WHAT YOU WILL DO: Beginning with the first line, please return the entries exactly through the line that contains "- Akap1 (A-kinase", and leave out all later lines.

=== Begin Enclosure ===

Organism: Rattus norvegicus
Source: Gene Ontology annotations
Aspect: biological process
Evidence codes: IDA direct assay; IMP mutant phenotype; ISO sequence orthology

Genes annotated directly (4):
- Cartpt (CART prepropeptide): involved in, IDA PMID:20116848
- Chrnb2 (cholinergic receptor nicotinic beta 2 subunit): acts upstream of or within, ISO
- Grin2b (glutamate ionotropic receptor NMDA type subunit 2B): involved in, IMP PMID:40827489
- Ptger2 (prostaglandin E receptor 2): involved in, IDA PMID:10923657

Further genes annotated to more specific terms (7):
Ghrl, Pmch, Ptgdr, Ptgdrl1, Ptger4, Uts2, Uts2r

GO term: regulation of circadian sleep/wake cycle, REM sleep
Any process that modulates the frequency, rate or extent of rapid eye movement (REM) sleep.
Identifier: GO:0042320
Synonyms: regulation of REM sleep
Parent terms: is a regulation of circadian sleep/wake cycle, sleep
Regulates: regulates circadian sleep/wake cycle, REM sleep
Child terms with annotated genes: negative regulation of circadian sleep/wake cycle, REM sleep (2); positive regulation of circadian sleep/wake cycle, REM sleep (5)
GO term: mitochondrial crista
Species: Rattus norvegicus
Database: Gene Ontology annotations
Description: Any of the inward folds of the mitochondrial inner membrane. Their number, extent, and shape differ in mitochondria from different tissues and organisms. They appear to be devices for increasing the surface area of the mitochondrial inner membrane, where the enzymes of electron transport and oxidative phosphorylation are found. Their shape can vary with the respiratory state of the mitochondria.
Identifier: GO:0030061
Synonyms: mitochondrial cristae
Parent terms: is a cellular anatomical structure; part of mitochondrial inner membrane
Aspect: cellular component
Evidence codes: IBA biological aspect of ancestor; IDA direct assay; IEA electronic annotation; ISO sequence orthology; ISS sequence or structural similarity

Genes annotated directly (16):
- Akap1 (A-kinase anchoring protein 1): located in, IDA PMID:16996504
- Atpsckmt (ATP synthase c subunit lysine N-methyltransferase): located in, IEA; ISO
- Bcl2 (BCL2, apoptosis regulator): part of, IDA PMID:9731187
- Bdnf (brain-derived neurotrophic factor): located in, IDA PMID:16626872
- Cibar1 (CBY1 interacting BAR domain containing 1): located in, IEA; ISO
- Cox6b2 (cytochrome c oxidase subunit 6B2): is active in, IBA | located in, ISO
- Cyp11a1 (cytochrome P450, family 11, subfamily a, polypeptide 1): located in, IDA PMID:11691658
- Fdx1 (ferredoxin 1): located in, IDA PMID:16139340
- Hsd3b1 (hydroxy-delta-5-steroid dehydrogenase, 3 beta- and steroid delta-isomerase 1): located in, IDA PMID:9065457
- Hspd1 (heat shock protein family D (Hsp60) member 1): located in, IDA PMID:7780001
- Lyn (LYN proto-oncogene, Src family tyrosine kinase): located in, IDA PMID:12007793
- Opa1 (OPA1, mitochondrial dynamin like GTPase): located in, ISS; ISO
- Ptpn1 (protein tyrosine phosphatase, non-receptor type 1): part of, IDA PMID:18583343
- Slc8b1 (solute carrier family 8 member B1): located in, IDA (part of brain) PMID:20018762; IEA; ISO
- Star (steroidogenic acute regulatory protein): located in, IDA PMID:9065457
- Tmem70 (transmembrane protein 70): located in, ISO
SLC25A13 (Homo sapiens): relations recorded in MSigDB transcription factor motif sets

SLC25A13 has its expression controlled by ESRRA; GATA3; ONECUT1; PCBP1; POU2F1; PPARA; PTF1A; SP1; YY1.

=== End Enclosure ===

TASK OUTPUT:
Organism: Rattus norvegicus
Source: Gene Ontology annotations
Aspect: biological process
Evidence codes: IDA direct assay; IMP mutant phenotype; ISO sequence orthology

Genes annotated directly (4):
- Cartpt (CART prepropeptide): involved in, IDA PMID:20116848
- Chrnb2 (cholinergic receptor nicotinic beta 2 subunit): acts upstream of or within, ISO
- Grin2b (glutamate ionotropic receptor NMDA type subunit 2B): involved in, IMP PMID:40827489
- Ptger2 (prostaglandin E receptor 2): involved in, IDA PMID:10923657

Further genes annotated to more specific terms (7):
Ghrl, Pmch, Ptgdr, Ptgdrl1, Ptger4, Uts2, Uts2r

GO term: regulation of circadian sleep/wake cycle, REM sleep
Any process that modulates the frequency, rate or extent of rapid eye movement (REM) sleep.
Identifier: GO:0042320
Synonyms: regulation of REM sleep
Parent terms: is a regulation of circadian sleep/wake cycle, sleep
Regulates: regulates circadian sleep/wake cycle, REM sleep
Child terms with annotated genes: negative regulation of circadian sleep/wake cycle, REM sleep (2); positive regulation of circadian sleep/wake cycle, REM sleep (5)
GO term: mitochondrial crista
Species: Rattus norvegicus
Database: Gene Ontology annotations
Description: Any of the inward folds of the mitochondrial inner membrane. Their number, extent, and shape differ in mitochondria from different tissues and organisms. They appear to be devices for increasing the surface area of the mitochondrial inner membrane, where the enzymes of electron transport and oxidative phosphorylation are found. Their shape can vary with the respiratory state of the mitochondria.
Identifier: GO:0030061
Synonyms: mitochondrial cristae
Parent terms: is a cellular anatomical structure; part of mitochondrial inner membrane
Aspect: cellular component
Evidence codes: IBA biological aspect of ancestor; IDA direct assay; IEA electronic annotation; ISO sequence orthology; ISS sequence or structural similarity

Genes annotated directly (16):
- Akap1 (A-kinase anchoring protein 1): located in, IDA PMID:16996504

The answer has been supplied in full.